Female_impersonator

Cross-gender acting

Cross-gender acting

Actors portraying characters of the opposite sex


Cross-gender acting, also called cross-gender casting or cross-casting, refers to actors or actresses portraying a character of the opposite sex. It is distinct from both transgender and cross-dressing character roles.

Mary Pickford as Cedric Errol in a lobby card for the 1921 film Little Lord Fauntleroy
In this sketch by Marguerite Martyn, the College Club of St. Louis was in rehearsal for “The Amazons,” a play by Arthur Wing Pinero, in which all the parts were played by women, April 1910.

Cross-gender acting often interacts with complex cultural ideas about gender. It has a diverse history across many cultures, including English Renaissance theatre, French theatre, Japanese theatre, Indian theatres, and Ethiopian theatre.

In many contexts, such as English and Indian theatres, cross-gender acting is linked to the oppression of women. Many societies prohibited women from performing on stage, so boys and men took the female roles.
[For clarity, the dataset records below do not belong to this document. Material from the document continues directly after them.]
Inhibitors (-) (continued):
- regucalcin (has regulatory function in heart cytosol; the protein inhibits the enzyme in presence of EGTA or ethylene glycol and has a regulatory function for the enzyme independently of Ca2+); Rattus norvegicus [Ichikawa 2004]
- salubrinal (a small molecule drug that specifically inhibits translation by blocking the activity of elongation factor 2alpha (eIF2alpha) phosphatases, specifically CreP:PP1 and GADD34:PP1); Homo sapiens [Peti 2015]
- sanguinarine; Bos taurus, Homo sapiens [Zhang 2013]
- Sc3+; Lambdavirus lambda [Zhou 1993]
- small t antigen (small t antigen of DNA tumor virus SV40 inhibits the phosphatase activity of the PP2A core enzyme); Homo sapiens [Chen 2007]
- small t antigen of SV40 and polyomavirus (inhibits isozyme PP2A); Homo sapiens [Gallego 2005]
- small T antigen of SV40 virus (specifically inhibits PP2A holoenzymes with B55 or B56 regulatory subunits); Homo sapiens [Arnold 2006]
- Sodium diphosphate; Salmonella enterica [Lai 2005]
- Sodium fluoride; Salmonella enterica [Lai 2005]
- Sodium fluoride (30% inhibition at 100 mM, 18% at 10 mM); Escherichia coli [Rajagopalan 2018]
- Sodium fluoride (50 mM); Homo sapiens [Ryan 2009]
- sodium orthovanadate (1 mM completely inhibits activity); Mus musculus [Belakavadi 2007]
- Sodium phosphate; Salmonella enterica [Lai 2005]
- Sodium phosphate (87% inhibition at 5 mM, 96% at 10 mM); Escherichia coli [Rajagopalan 2018]
- sodium potassium tartrate; Pyrodictium abyssi [Mai 1998]
- Sodium vanadate; Homo sapiens [Zhao 2000]
- Sodium vanadate (a PTP inhibitor targeting the catalytic site pocket. Vanadate is anchored in the active site of Tk-PTP(form II), stabilized by electrostatic interaction with the guanidinium group of Arg109 and by its oxygen atom-mediated hydrogen bonds with the main chain amides of Met94, Gly95, Leu97, Gly98, and Arg99. The Tk-PTP(form II) P-loop is structurally similar to those of catalytically active DUSP proteins); Thermococcus kodakarensis [Yun 2018]
- spermine; Triticum aestivum [Polya 1988]
- succinyl-CoA; Bos taurus [Reed 1987]
- swine fever virus protein A238L (an African swine fever virus protein, inhibits the enzyme not by blocking its active site, but instead by binding to calcineurin substrate recognition grooves, which blocks calcineurin from binding and dephosphorylating its substrates. A238L binds calcineurin via both a PxIxIT sequence and an LxVP sequence, overview); Homo sapiens [Peti 2015]
- tacrolimus; Homo sapiens [Nagane 2010]
- tacrolimus (27-30% inhibition at 5 ng/ml, females and males); Homo sapiens [Tumlin 2009]
- tacrolimus (a calcineurin inhibitor, CN, with potent impact on the success of organ transplantation. The compound is nephrotoxic and can cause renal dysfunction, which is an independent risk factor for graft loss and mortality after kidney transplantation, mechanisms and involved factors, detailed overview); Homo sapiens [Baczkowska 2009]
- tacrolimus (a topical calcineurin inhibitor, treatment might bear high risk for skin cancer and lymphoma, overview); Homo sapiens [Thaci 2010]
- tacrolimus (an immunosuppressive drug. 89% inhibition in keratinocytes at 124 nM, 74% in fibroblasts, and 75% in melanocytes); Homo sapiens [Smit 2008]
- tacrolimus (calcineurin is the principal target of the immunosuppressive drugs, cyclosporin A and FK506/Tacrolimus, the binding of which physically prevents the recruitment of macromolecular substrates to the active site); Homo sapiens [Hoffman 2017]
- tacrolimus (i.e. FK506; i.e. FK506); Homo sapiens [Peti 2015]
- Tartrate (moderate inhibition of P11 at 2 mM; strong inhibition); Homo sapiens [Cheng 2001]
- tautomycin; Rattus norvegicus, Dictyostelium discoideum, Saccharomyces cerevisiae, Homo sapiens, Bos taurus [Sayed 1997, Andrioli 2003, Pilecki 2000, Cohen 2004, Plummer 2005, Golden 2008b, Rubiolo 2012, Zhang 2013, Peti 2013, Peti 2015, Hoffman 2017]
- tautomycin (IC50: 0.06 nM); Arabidopsis thaliana [Stubbs 2001]
- tautomycin (inhibitor of isozymes PP1 and PP2A); Homo sapiens [Wang 2008c]
- tautomycin (inhibits PP1 at 1 nM and PP2A at 10 nM); Xenopus laevis [Terry 2006]
- tautomycin (tautomycin preferentially binds PP1 over PP2A); Homo sapiens [Kelker 2009]
- tetramisole (strong inhibition at 2 mM); Homo sapiens [Cheng 2001]
- trifluoperazin (cocmplete inhibition at 0.001-0.002 mM); Rattus norvegicus [Ichikawa 2004]
- Trifluoperazine (inhibition of phosphatase PfPP2B); Plasmodium falciparum [Dobson 1999]
- Trifluorperazine (moderate inhibition; strong inhibition; strong inhibition at 0.1 mM); Homo sapiens [Cheng 2001]
- tris(2-carboxyethyl)-phosphine hydrochloride (phosphatase activity is decreased by 5 mM); Rattus norvegicus [Foley 2007]
- Tris-maleate buffer; Sus scrofa [Imaoka 1978]
- tungstate; Lambdavirus lambda, Rattus norvegicus [Zhou 1993, Haddy 1994]
- UDP (1.4 mM, 30°C, pH 7.5, 52% remaining activity with glycogen synthase D as substrate and 20% with phosphorylase a); Bos taurus [Nakai 1974]
- UMP (1.4 mM, 30°C, pH 7.5, 58% remaining activity with glycogen synthase D as substrate and 16% with phosphorylase a); Bos taurus [Nakai 1974]
- Urea; Glycine max [Lin 1980]
- UTP (1.4 mM, 30°C, pH 7.5, 44% remaining activity with glycogen synthase D as substrate and 21% with phosphorylase a); Bos taurus [Nakai 1974]
- V3+; Lambdavirus lambda [Zhou 1993]
- vanadate; Lambdavirus lambda, Psophocarpus tetragonolobus [Zhou 1993, Barik 1993, Ganguly 1999]
- vanadate (1 mM, complete inhibition); Haloferax volcanii [Oxenrider 1993]
- vanadate (at 1 mM inhibition to 60% of its activity); Homo sapiens [Cheng 2001]
- Yb3+; Lambdavirus lambda [Zhou 1993]
- Zn2+; Oryctolagus cuniculus, Glycine max, Lambdavirus lambda, Arabidopsis thaliana, Homo sapiens, Bos taurus, Pyrodictium abyssi [Ballou 1986, Lin 1980, Zhou 1993, Kutuzov 1998, Swiatek 2000, Zuo 2010, Mai 1998]
- Zn2+ (1 mM: 0% of enzyme activity); Saccharomyces cerevisiae [Zabrocki 2002]
- Zn2+ (5 mM, complete inhibition); Haloferax volcanii [Oxenrider 1993]
- Zn2+ (Mn2+-stimulated form); Oryctolagus cuniculus [Kramer 1987]
- Zn2+ (strong inhibition, the inhibition of PrpC activity by Zn2+ ions may be attributed to the destabilization of the native fold of the protein); Mycoplasmopsis synoviae [Menegatti 2015]
- ZnSO4 (1 mM, 91% inhibition); Saccharolobus solfataricus [Kennelly 1993]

Female impersonation often decreased in popularity as women gained this right.

Female cross-cast roles are commonly young boy characters, or, in the case of theatre companies like the Takarazuka Revue Company, male heroes.

Some cultures, like Tang and Yuan dynasty China, had traditions of cross-gender acting for both men and women concurrently.

Modern American cross-gender acting, especially in musical theatre roles where men play women, is often employed for comedic effect.

Traditions of cross-gender acting before the 19th century

Ancient Greece

During the early development of ancient Greek theatre in the sixth century BC, both Athenian women and men performed. By the fifth century, changing Athenian cultural codes excluded women from public life, and thus the theatre. After this point, men played both male and female roles.[1]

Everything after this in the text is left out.